Understanding Body Language In Meetings
  • Dec 5, 2023

Understanding Body Language In Meetings

Reading Between The Lines: Understanding Body Language In Meetings

Words alone cannot convey the full impact of your message. Your gestures, postures, and facial expressions can ignite understanding, build connections, and inspire confidence.

This is the power of body language in meetings.

Body language plays a significant role during meetings as it conveys non-verbal messages and influences how others perceive you. Here are some reasons why body language is essential in meetings:

  • Non-verbal communication: Body language is a non-verbal communication that complements and enhances the spoken word.
  • Demonstrating confidence: Confident body language contributes to how others perceive you. Standing tall, using assertive postures, and speaking clearly can create a positive impression.
  • Enhancing understanding: Body language can strengthen understanding and clarity in meetings using appropriate gestures or visual cues.
  • Influencing perception: How you carry yourself can shape how others perceive your credibility, competence, and leadership skills.

Body language is a powerful tool that can impact how others interpret your messages and presence in a meeting. Awareness and using effective body language can enhance communication and contribute to a positive and productive meeting environment.

Contrariwise, being mindful of other people's body language can also be advantageous!
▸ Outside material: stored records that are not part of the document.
Increased expression (1000):
FOXO4, AGR2, ABHD4, NUCB2, P4HA2, NANOS3, NCK2, LRP10, DNAJB2, GOLGB1, HMOX1, HSPA1A, PIK3R3, S100A4, CALCOCO1, VAV3, SATB1, FAT1, PTPN6, GABARAP, PRSS23, ST6GALNAC2, AP1G1, TIMP2, MAP7,
VPS11, ECH1, ULK1, UBE4B, PRCP, VAT1, PDXDC1, ATG14, DSG2, PROS1, GCC2, HBA1, INTS3, PHF21A, TM9SF3, CNRIP1, SQSTM1, GDPD5, IGF2R, GABARAPL1, TMUB2, TMEM59, ERBB3, SYNE2, BAZ2B,
HDLBP, FBXW4, HECTD4, ARID4B, ATP6AP1, HDAC5, BAG6, USP9X, MTCH1, ZMIZ1, CLN3, UBQLN2, ARFIP2, NLRP4, SH3BP5, CEBPA, HSPA1B, PRAF2, NUDT9, DNAJB4, MBTPS1, SYF2, CDPF1, HERC1, CTSA,
ITFG1, OS9, GRN, GFPT1, VPS35L, CDKN1B, PTOV1, PINK1, BSDC1, MED23, CLTC, LPGAT1, IST1, PNRC1, HOXA5, ST13, EGF, HMG20B, PSG2, WHRN, MYO5A, LMBRD1, TRAK2, ATG2A, ABCB7,
NR3C1, SPAG7, KLHDC2, PBXIP1, UBE2H, DECR1, CDIPT, CTDSP2, DNAJB1, ERMAP, MFSD6, ORAI3, H2BC21, RGL2, ACTMAP, INPPL1, NBR1, SHC2, HSPA8, YTHDC1, PUM1, MBNL2, ESYT1, CALU, PHIP,
CIRSR, YPEL5, GATA3, SLC2A10, CCDC28A, SKIC2, SNX6, DAPK2, TBC1D3G, RAP1GAP, DENND4C, GNAI2, COPG1, GIGYF2, PDK2, NUMA1, MAP1LC3B, PDCD4, PLXNB2, LRRC41, ARID5B, GOLPH3L, NCAPD2, NPC1, DAB2,
ATP9A, FXR1, ARHGEF17, RNF103, PPL, CCPG1, HERPUD1, ATG13, LEP, DDR1, FIG4, HSPB8, CASP7, OVOL2, PPME1, DDB2, PLEKHM2, ATG9A, ATG2B, MYLK, KDM3B, ZNF384, ZNF292, TFAP2C, PNPLA2,
KDM5A, TMEM94, LOC122526780, USP48, MFGE8, MYL6B, STIM1, ITM2B, RAB1B, FAM53C, SLC35E2B, RAB5B, TRIP12, PIK3C2B, TBC1D15, DDB1, TM9SF2, MINPP1, ELSPBP1, PERP, SARAF, NLRX1, YIPF3, ARID4A, DDX42,
GNS, DHRS3, NOTCH2NLB, ZDHHC7, RAB17, TAX1BP1, SULT1A2, SRP14, SYNRG, AFTPH, TCF15, CYTH2, GRHL2, OSBPL9, LITAF, SERINC3, CADM1, WBP1L, COG4, CUL7, ZNF638, RSF1, LLGL2, DHX40, DVL3,
GPX4, HGSNAT, KLHL21, CRYAB, TERF2IP, WDTC1, R3HDM2, VIPAS39, CARMIL1, DENND2D, TMEM50A, C2CD3, PIP5K1C, PRKCSH, ADI1, EP300, RLF, ABCA5, MINDY1, NUP133, SPSB3, KLHL24, MCCC1, GSE1, NCSTN,
MYO7A, HSPB1, CLK3, USP8, ARHGEF12, PLXND1, NRDC, ROCK1, UFM1, CNPY3, CCNG1, ELAPOR1, FAM174B, ARMCX5-GPRASP2, ARAP1, UBXN6, BNIP3L, TSC1, MAN2B2, NCOR1, FAM13B, BEST1, OAZ2, UBR2, IGF1R,
ABCB6, LOC128125814, FAM110D, RETREG3, MAP2K5, CASP9, EEIG1, KDM6B, PCM1, TUG1, LAMP2, PLEKHS1, MCOLN3, DCAF11, PHF1, GAA, ADAMTS5, RABEP2, CNOT1, CEL, VPS39, FAXDC2, SAP130, NCALD, LMF2,
DYNLT3, PLA1A, POF1B, OGA, PSG5, BPTF, WIPI1, GBE1, PI4KB, ARHGEF5, HIVEP2, GSTZ1, ARHGAP17, SCPEP1, HBB, TMEM127, SPG7, MARK4, ARFGEF1, DCTN1, PLA2G4C, DDR2, COX7A1, GTF2I, RANBP10,
HERC2, IGBP1, HS1BP3, COL15A1, COL2A1, PIK3C2G, UCP2, COPB1, WDFY3, CCNG2, TP53BP1, PHKB, ARMCX3, TUFT1, VPS8, PNKP, RNF111, OSER1, FAM193A, ELF5, MMAB, BLOC1S1, GPR143, MYO6, RRAGC,
B4GALT4, AGBL5, SMARCC2, ZNF862, MMRN2, ADGRD2, FDXR, MITF, EXD2, BTN2A2, REPS2, SLCO4C1, TEAD3, GPRC5C, SIRT2, HDAC1, PSG3, RFX7, KIAA0232, AKAP17A, ADAM7, CNNM2, WDR44, SCCPDH, WIPI2,
TJP3, APOL1, FBLN2, TSC2, NDEL1, RAB15, SNAP23, OXTR, MBD5, UBE2L6, OSBP, NAV2, HSD17B14, ING4, RB1CC1, MKRN1, FOCAD, MAGED2, SIM1, NFE2L1, ATP6V1A, PAMR1, QPRT, POLD4, PSG4,
ATP2C1, PRKCD, PLA2G6, PHF8, RPS27L, PIWIL1, WIPF2, DHRS2, SMIM29, COL1A2, ERV3-1-ZNF117, BCORL1, JAM3, SASH1, SEC31A, WDR83OS, CHD4, PSG7, APH1B, VWA5A, VPS52, RIOK3, VPS41, STXBP2, GHR,
SUN2, EML1, PPP1R9A, RBM5, SNW1, TCF25, CRISP3, GRIP2, SLC2A1, MANSC1, SEC24B, GSDMB, TULP4, ERCC5, TMEM135, INPP1, ANKMY2, FRK, KCNK1, PIGT, EFCAB14, RAB3GAP1, GPRC5B, GABARAPL2, NFKBIL1,
REPS1, CCNB2, UBE2Q1, ECE1, SKIC3, TSPAN13, TCIRG1, BAZ2A, AAMDC, CCDC92, PLCD1, HBP1, ADAM10, EFEMP2, MOSPD2, FABP3, HSPA6, MCOLN1, NISCH, JUP, PDIA3, DENND2A, BECN1, ASPM, NADSYN1,
PLPP1, PPP1R11, ZC3H11B, RNF11, PSG6, JAK1, PAIP2B, MATN2, PHTF1, NUPR1, MAP3K12, DAAM1, ATF7IP2, TECPR2, DMTN, DMXL1, CRISP1, MYL6, HECTD3, UFC1, MAGEA8, TSPYL2, CTSV, RALGDS, MAPK13,
STAT2, CEP162, TNKS2, ATP6V0D1, APBB1, ZNF446, PPM1H, FMNL3, BRAF, APOD, OPRPN, WFS1, DNAH7, DCAF6, CUL4B, TRPC4AP, ASB8, LARP6, IRF6, IGFALS, COPB2, RAB8B, ERN2, MKLN1, LGMN,
ADGRG1, MARF1, SERINC1, ARHGEF10L, PSMD4, SIK2, ATP6V1E1, KLK1, GULP1, CLINT1, STAT6, GALNS, PDLIM1, MORF4L1, KLHL25, MGST3, USO1, RCN1, SETD1A, LDAF1, DNAL4, SETD5, FASLG, HHAT, TENT2,
DRC4, MORF4L2, CSTPP1, MTUS1, EDDM3A, RGPD8, DNASE2, POGZ, SLC67A1, HP1BP3, OSBPL2, MANBA, DCAF8, TCN1, GNE, PHF3, CNTLN, RHBDF1, ERO1B, TSNAXIP1, EIF4B, MAN2B1, ZFYVE16, BAD, SLC30A3,
PTPRK, NNT, HECA, EIF3L, BBC3, PXDC1, MYRIP, SEC24A, ANKZF1, TPM1, INSR, SMAD3, ENGASE, CDC25B, VPS13C, MLLT11, RORC, CNNM4, SPG11, CELSR2, KDM5B, CNOT8, SEC31B, OFD1, KCNJ2,
GAB2, ROPN1B, ZNF76, PIGQ, TMBIM6, MUC7, WDR13, HOXA4, SKAP2, CREBBP, CCS, KIAA0513, APOL2, LMBR1L, GRAMD1C, EXT2, MYO1D, TBC1D2B, DELE1, ZCCHC14, TOP2A, PSEN1, ZNF33B, CEP57, PLCB4,
TTC28, PADI2, BSG, CYB5R3, UFL1, CBFA2T2, RAPGEF2, PKP4, NCOA1, AFF1, PSG9, SPATA20, SEMA6C, ANGPTL2, MDM2, CDKN2B, EIF2AK3, EFHC1, DYSF, ARAF, B4GAT1, CPB1, IFT20, YIPF1, GABRP,
DAPK1, TRIM62, RBM7, COL21A1, OLFML2A, CCL22, GBA1, PLPP2, DOCK1, RETREG2, UBR4, UBXN1, TTC17, TMEM212, AGPAT4, TFE3, GDAP2, RBM23, MBNL3, LMF1, N4BP2L1, LAPTM4A, KIDINS220, RNF122, PARVA,
CACFD1, CCDC186, ADGRG6, PIR, ACOX3, CDK18, INPP5K, ZNF345, ZNF212, RING1, MVP, KLHDC10, MED14, MON1B, TTC33, SSBP2, NOTCH1, PRPF8, NEK9, SP2, PLEKHO2, NEK7, MAGEH1, CYP2A13, BMX,
JHY, SERINC5, NOP53, TRIOBP, ABCC5, MEGF8, CD2AP, DEFB126, QPCT, AZU1, SDCBP, KIF16B, DNAJC4, NDRG1, RIPPLY3, YIPF6, LRPAP1, KCNJ6, HCFC1R1, SNX19, RBM22, ARID3A, NCOA2, CLCN7, CHMP1B,
RFNG, CTSF, GTF3C1, CHD8, PTPRB, HEXB, LNX1, BRD8, HSPB7, HELZ, FBRS, CYB5R2, SIX6, TCF7, TRAM1, NCOA6, TNRC6B, ATP6AP2, HEXIM1, ADAM28, NRCAM, SLC35A3, CDKN1C, GLRB, ZNF358,
ASB9, SEC14L4, CDK5RAP3, TMEM144, ATXN3, CANT1, PKIG, TBC1D22A, CLCN3, TBC1D19, TMEM131, RAX, TSKU, ARHGAP33, HSPA2, KIF2C, HEXA, MOCS1, PHKG2, MON2, CHGA, ZMYM2, RYR1, RHOQ, FOXJ2,
ACD, DOP1A, HMX1, SERPINH1, KATNIP, FABP2, CRIPT, CTDSP1, SCGN, SLC16A4, PDGFD, USP11, DYNC1LI2, PLD3, TNFRSF10C, P3H1, PLEKHF1, TSPAN15, UBXN7, HSPG2, UNC50, SECISBP2L, ZNF10, FMR1, KDM3A,
DYNC2LI1, LRRC1, ZNF12, USP24, NOS1AP, TAC3, TVP23B, PRR14, INHBC, ATG4A, CANX, SCGB2A1, CDKL3, SIL1, STX4, RND3, IFRD1, PSPC1, PHEX, DDX6, LOC124907837, ITGB3, CYP39A1, PRKAR1A, GJC2,
CBX7, EXOC3, TAB2, TMEM214, CHST1, TMED10, STX8, TP53AIP1, KEAP1, DYNC2H1, IRF2BP1, MGRN1, ZKSCAN2, GNB5, ZKSCAN4, IRGQ, BBS1, BRWD1, P2RX4, OPTN, PPFIBP2, TESK2, STATH, VSIG10, PLOD3,
TNXB, SERPINB4, BEX3, PIK3C2A, HMGCL, PTEN, WIPF1, SELENBP1, SLC39A9, GM2A, ERBB4, USP47, DNAJA4, GLG1, QTMAN, HSPB3, NINJ1, PGRMC2, SLAMF1, KEL, CDKN2C, PHLPP1, CRYBB1, PPP4R3A, DNAI4,
CLCN6, PPT2, PPM1B, KIF3B, RCOR1, TBX3, ZC2HC1C, MAGED1, MLPH, FCGRT, MKNK2, VPS9D1, FUZ, AP5Z1, FEM1B, FARP1, AMOT, DPY19L4, KCNK10, STAG2, PCDHGB5, OVGP1, RBM15, PGAP1, BICRA,
PPP1R15A, DAZAP2, BTBD3, ODAM, SSR2, ILRUN, SF3B2, BBS9, IL2RB, TSGA10, UPF3B, BCKDHA, CORT, RANBP17, INHA, CLIP1, ELF3, CRYGD, RALGPS1, STAM, COL18A1, STX5, TMCC2, ERBB2, CITED2,
PRR11, DCTN2, SCN4A, PPM1D, GPAA1, PALMD, CDKAL1, TET3, TSG101, PRSS8, MEIS2, ACTL8, CHKB, RNF10, NBEA, MAN2A2, VPS13D, MED12, ZNF75D, IRS1, AACS, ARIH1, CLSTN1, TRAM2, MXD4,
ARID5A, ZFHX3, THNSL2, PACRG, PCBD1, SYT17, TRPV5, MLYCD, MPG, COL1A1, SPATA7, ARHGEF7, DDOST, STK38, TGFBR3, RDH5, SEC22B, CALCOCO2, CTSL, HCAR3, PAFAH1B1, DYRK1B, UBE2A, PSMB4, EIF2AK1,
ERCC3, RAD50, ARCN1, BUB1B-PAK6, NFRKB, BRS3, ARMCX6, GCM1, CMTR1, PTPN13, GALNT12, P2RY6, MAPRE2, ABL1, LAMP1, CASK, MYCL, CDK13, ZNF536, MYOT, SSUH2, ZNRF2, TIE1, SGCE, ITGA7
Organism: Homo sapiens
Source: Harmonizome dataset NIBR DRUG-seq U2OS MoA Box Gene Expression Profiles
Set type: drug perturbation
Association: gene-drug perturbation associations by differential expression of gene following drug perturbation
Measurement: gene expression by RNA-seq

Increased expression (11):
- UQCRQ (ubiquinol-cytochrome c reductase complex III subunit VII)
- APRT (adenine phosphoribosyltransferase)
- FAU (FAU ubiquitin like and ribosomal protein S30 fusion)
- CALU (calumenin)
- RPLP2 (ribosomal protein lateral stalk subunit P2)
- ARF5 (ARF GTPase 5)
- RPS15A (ribosomal protein S15a)
- SLC16A9 (solute carrier family 16 member 9)
- RPS29 (ribosomal protein S29)
- RPS12 (ribosomal protein S12)
- PSMB3 (proteasome 20S subunit beta 3)

Decreased expression (27):
- RPS7 (ribosomal protein S7)
- MED22 (mediator complex subunit 22)
- TK1 (thymidine kinase 1)
- ATP6V0C (ATPase H+ transporting V0 subunit c)
- ZNF335 (zinc finger protein 335)
- L3MBTL2 (L3MBTL histone methyl-lysine binding protein 2)
- HDDC3 (HD domain containing 3)
- ASCC2 (activating signal cointegrator 1 complex subunit 2)
- HIF1AN (hypoxia inducible factor 1 subunit alpha inhibitor)
- ZNF740 (zinc finger protein 740)
- GLI3 (GLI family zinc finger 3)
- SPCS2 (signal peptidase complex subunit 2)
- DMKN (dermokine)
- PIGO (phosphatidylinositol glycan anchor biosynthesis class O)
- KCTD17 (potassium channel tetramerization domain containing 17)
- ZBTB42 (zinc finger and BTB domain containing 42)
- PKM (pyruvate kinase M1/2)
- HDAC11 (histone deacetylase 11)
- ID1 (inhibitor of DNA binding 1)
- GRN (granulin precursor)
- PLA2G12A (phospholipase A2 group XIIA)
- MEAF6 (MYST/Esa1 associated factor 6)
- FOXO6 (forkhead box O6)
- SSBP4 (single stranded DNA binding protein 4)
- MYL12A (myosin light chain 12A)
- ZNF787 (zinc finger protein 787)
- CMTM7 (CKLF like MARVEL transmembrane domain containing 7)

Gene set: AA-36-YV45_0.01uM
Dose=0.01uM, 5-Nitrosalicylaldehyde, Glucose-6-phosphatase Inhibitors targeting G6PC (Novartis, 66808)
Link: https://pubchem.ncbi.nlm.nih.gov/compound/66808
Effects Vivo Expansion Embryonic GSE76837 1
Mus musculus, Enrichr library RNAseq Automatic GEO Signatures Mouse

Study: GSE76837
Set type: genes differentially expressed between conditions of a GEO RNA-seq study

Up-regulated or higher (250):
1700020L24Rik, Abca4, Acaa1b, Acbd6, Acot11, Acsl3, Actl7b, Akr7a5, Alppl2, Amph, Ap3b2, Ap3m2, Apbb1, Apof, Aqp3, Arl2bp, Arl6ip1, Atp6v0c-ps2, B020017C02Rik, BC051019, Bcar3, Bglap3, Bin2, Bmp7, Boc,
Brdt, C130074G19Rik, Casr, Cbx2, Ccdc88b, Ccl7, Cdh2, Cdh22, Cdkn2c, Cdx1, Cenpb, Cidea, Cldn19, Col6a2, Crabp1, Crabp2, Crb2, Creg1, Csk, Csrnp2, Cyb5b, Cyp1b1, Cyren, Dach1, Dact1,
Dact3, Dcakd, Dchs1, Ddc, Depdc5, Dgki, Dgkz, Dhrs3, Dmrtc1c1, Dna2, Dnaaf2, Duxbl1, Dynll2, Ebpl, Eci2, Efnb1, Egr1, Elovl2, Emilin1, Etv6, Fam181b, Fam43b, Fam53b, Fbn2, Fbp2,
Fgfr1, Fignl2, Foxc1, Fzd10, Galnt16, Galnt7, Gas1, Gja5, Gjb3, Gm10145, Gm12816, Gm2451, Gm28539, Gm29793, Gm4782, Gm5069, Gm5157, Gm5575, Gm7204, Gm8213, Gm9, Gpc1, Gpr153, Gpsm1, Gpx7,
Greb1, Greb1l, Grik4, Grip1, Guca1a, H2ac12, H3c10, Hal, Hdac7, Heg1, Hoxa2, Hoxb2, Hoxc5, Hpse, Hunk, Hydin, Id1, Id2, Ier2, Ier5l, Igdcc3, Igfbp5, Il17rc, Il4ra, Irx3,
Irx5, Jpt1, Klhl5, Lefty1, Lpl, Macroh2a2, Mad1l1, Mafb, Maged1, Map2k6, Mapk14, Megf10, Megf6, Meis1, Meox1, Mest, Mllt3, Mmd, Mmp17, Mogat2, Mrc2, Ms4a4d, Msl3l2, Mtss2, Mxra7,
Mybpc3, Nanog, Nfix, Ngef, Nhsl1, Nin, Nkain1, Nnat, Notch3, Nr2f1, Nr2f2, Nuggc, Nutf2, Olfm1, Olfml3, Pasd1, Pax7, Pbx1, Pbx2, Pbx3, Pde5a, Pdzrn3, Peg12, Pik3r3, Pkdcc,
Plac9, Plekhm2, Plekho1, Plk1, Plxna2, Pou6f1, Pramex1, Prkaca, Prrx2, Prtg, Ptn, Ptpru, Pygb, Pygo1, Qrich2, Rec8, Rgma, Rhob, Rnf187, Rpl15-ps6, Samd14, Saxo1, Scara3, Scube1, Sema3a,
Sema4c, Sema6c, Septin5, Septin8, Sfrp5, Sirpa, Slc22a23, Slc25a10, Slc27a3, Sat2, Slc43a3, Slc8a1, Smad3, Smo, Sox1, Sox10, St6gal1, Stau1, Stra8, Tbc1d9b, Tbx2, Tbx3, Tcea1-ps1, Tfap2c, Thrb,
Tmem119, Tmem132c, Tmem169, Tmem200b, Tmem53, Tnfrsf19, Tnnt3, Tox, Trim35, Tshz1, Tuba8, Unc119b, Uros, Vamp5, Yaf2, Zbtb16, Zeb1, Zeb2, Zfp362, Zfp36l1, Zfp385a, Zfp503, Zfp703, Zic1, Zmiz1

Down-regulated or lower (250):
Pgap1 Rpl30-ps10 Zbtb6 Gm10356 Arap2 Insrr Usp34 Hdac4 Prl7d1 Spink10 Exoc3l Slco4a1 Rai14 Slc6a15 Zbtb37 Sbspon Ccnl2 Grk6 Jup Clu Cep126 Btbd3 Ago3 Pan3 Rps18-ps5
Dach2 Qser1 Prl8a1 Tmem145 RP23-317B21.2 Slc1a4 Gm12034 Kbtbd11 Khdc4 RP23-413F14.3 Slc39a14 Mga Pfkfb2 Adam23 H2bc23 Dtx3 Grem2 Col6a5 Impdh2-ps Grpel2 Iars1 Nr1d1 Gm4841 Socs4 Msantd2
AW549877 Actb Cpsf4l Mtx3 Btbd19 Cdh1 Creb5 Rps13-ps4 Xkr6 Stx3 Mapk1ip1 Mei4 Atcay Gm5493 Trim2 Grk4 Eda2r Ahnak2 Pabpc1l2b Hmces Frrs1 Macf1 Gm11263 Hook1 Ctbp2
Celf4 Lars2 Rims2 Capn6 Enox1 Psg29 Cbx6 Prl2a1 Gkn2 Kctd12b Polk Chka Gli1 Gm6325 Lmbrd2 Aplp1 Ptgs2 Ercc6 Zfp12 Aim2 Hipk1 Pou2f1 Spn Slc6a18 Slx1b
Krt14 Ywhaq-ps3 Prl4a1 Ctsj Utf1 Kcnq3 Usp31 Eri2 Gm8113 Gm37515 Sema6a Sp1 Rictor Slco2a1 Bnc2 Fnd3c2 D930048N14Rik Cacna1b Dusp4 Rfx6 Prrg4 Sat1 Enah Ntn4 Rbm4b
Slc7a3 Slc38a1 Epha1 Prl2c5 Grhl2 Nufip2 Dffb Prl7b1 Zfp7 Klf9 Stmn3 Rnf169 Stambp-ps1 Gm13239 Ptprb Tet1 Rab25 Gm43960 Tmem163 Acot9 Jrkl Mdm4 Clk1 Cyb5r2 Tnnc2
Ccn2 Tbc1d24 GM21833 Rmnd5b Ptch2 Trim39 Nr4a3 Slc6a12 Myl3 Glipr1 Pdpn Snapc4 P2ry14 Prl2c3 Kirrel2 Rev1 Shank3 Diaph2 Supt20 Tstd1 Zfp874a Zfp652 Procr Asxl2 Aass
Btc Kcnq5 B230307C23Rik Slc38a2 Zfp1004 Syt12 Ankrd16 Gm44578 Degs2 Gm45105 Syt4 Setx Cxadr Parvb Kdm4c 4930447C04Rik Enpp3 Slc66a2 Zfp445 Mal2 Sult1e1 Txlng Mtdh Ankrd1 Pou2f2
Klk7 Yipf5 Taf13 Dusp3 Ctsq Esrp1 Slc7a7 Zfp873 Nsun7 Ino80d Crmp1 Trib3 Dstn Grin2b L1cam Ric3 Gm7331 Syt14 Zfp853 C77370 Caps2 Kcnh8 Gm10340 F3 Zfp740
Pcdhgb8 4930512M02Rik Adamtsl5 Nras Alkbh1 Tpk1 Gm16503 Slc7a11 Cbarp GM10040 Pigm Scin 1700010N08Rik Gm10132 Gm21769 Gm15574 Arln Zfp985 Crebzf Ankrd23 Sdf2 Scarb2 Gm37102 Prl3d1 Prkx
CPC006 A375 6H-BRD-K92317137-10.0
Homo sapiens, Enrichr library LINCS L1000 Chem Pert

Set type: genes differentially expressed after treatment with a drug or compound
Resource: https://clue.io/

Up-regulated or higher (212):
GAPDH, GOLGB1, GYG2, TAF4, CD44, C1QA, ARHGAP35, TGFB2, LAP3, ATG13, EGFR, ARRB2, HOMER2, C3AR1, DHPS, IGHM, PPIL2, DSG2, GRM1, GHR, BATF, CR2, UTP14A, TMEM97, CFH,
IGFBP1, ZNF586, NPFF, DLGAP4, LOXL3, CAMKK2, ATP2C1, BRS3, EPOR, MAPK11, POLD4, BIN2, DPM2, PRCP, CCDC144A, DICER1, KXD1, FBLN1, ABRAXAS2, DDR1, SIRT3, DERA, OR10H2, NR4A3, CHD7,
EIF1AX, ANKRD36BP2, DMTN, CMPK1, ABI2, GTF2E2, CLEC16A, FBXL6, STUM, AKAP9, C11orf71, AK2, PHGDH, NREP, GTF2H3, HEMK1, BBX, P4HA2, IKBKB, CDC40, NOTCH1, CTBP1, ANKRA2, C1QB, RFC2,
ITGB3, COL10A1, CCR9, C2orf42, GPR22, AOC4P, CDKN1C, FAIM, PRKAG2, NR3C1, GTF3C2, NPTN, AMZ2, SUV39H1, PTPRF, ATP8B2, TCERG1, DHRS7, ATP11A, AURKB, AQP1, LRPAP1, GNAI3, CCND1, BTN2A2,
EZH2, FOXC2, CEP85, REG1CP, APOO, BSPRY, HNRNPAB, AKAP8L, C5, CIAO3, NPY, ZNF512B, CMAS, PAGR1, GRN, CHD8, H4C4, MPIG6B, STAT1, CENPI, HSP90B1, CEACAM1, CAV1, RHOV, ARHGAP33,
AURKA, NPTX1, ADH5, FUBP1, EDEM3, KHDRBS3, HTR5A, HCRT, ARHGAP19, KNL1, PLS1, C6orf47, CALM3, ALDH3A1, ZC3H7B, MNAT1, FN1, FAH, ECH1, GLP2R, CHMP4A, ATP1A1, BCLAF1, HERC6, GNL3LP1,
CRIM1, VWA7, AASS, LRRC15, BAP1, CMC2, CCL25, PRY, TLCD3A, ECHDC1, LAMB4, AKR1B1, DNAH6, IKBKE, CHMP6, CNPY2, DUSP5, DHRS12, ANKRD10, CCHCR1, UBQLN2, CCKBR, ELAC2, EPS8L1, NOSIP,
FGF5, LHX1, PMAIP1, HOXA1, MYOZ2, ABCA2, YJU2, CHMP1B, XRCC4, EN1, MTERF3, COPZ2, PRAF2, ESR1, DDX52, GK2, RAD50, ICAM3, PTK2B, ATP6V0A1, AP2S1, KAT7, CCDC59, DYNC1LI1, HOXB8,
REEP5, CTRB2, JPT2, HYMAI, HIGD2A, DENND5B, AKR7A2, CORO1A, ERG, FOXM1, GCFC2, HNF4G

Down-regulated or lower (38):
AAMDC, ADAP1, ARHGEF17, ATP6V0C, BCAT1, CD177, COPB2, CYLC1, DALRD3, EGFR, ENPP4, ERG28, GP1BA, GRIK3, GZMK, H2AC8, HAP1, HK3, HPN, HROB, HUNK, HUS1, IL6, JADE2, KIF14,
LIPA, PHC1, POP4, PTK2, PTPN6, SCARB1, SESN1, SLC75A1, SLF2, STAT5B, TDRD3, XPO7, ZNF821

By doing so, you can gauge how to approach people and predict the outcome of your meeting.

It's a worthy skill to master!

Understanding different types of body language and what they convey

Body language encompasses a wide range of non-verbal cues. Each can convey different messages. Here are common body languages you may want to look out for in your meetings:

1 Facial Expressions

This is a powerful indicator of emotion. A smile conveys happiness, while a furrowed brow expresses frustration or concern. Some facial expressions may be involuntary responses. Watch out for the different facial expressions made by your peers!

2 Eye Contact

This is crucial in communication. To tell that a person is genuinely interested and shows confidence, one must sustain eye contact.

Avoiding eye contact can indicate shyness, discomfort, or lack of interest. On the other hand, prolonged staring can be perceived as aggression.

3 Posture and Body Positions

Open and relaxed postures convey confidence and approachability. Leaning forward slightly can indicate interest and attentiveness.

During meetings, you should avoid closed postures such as crossed arms or legs, which can indicate defensiveness, discomfort, or disagreement.

4 Gestures and Movement

Using hand gestures is a great way to complement verbal communication.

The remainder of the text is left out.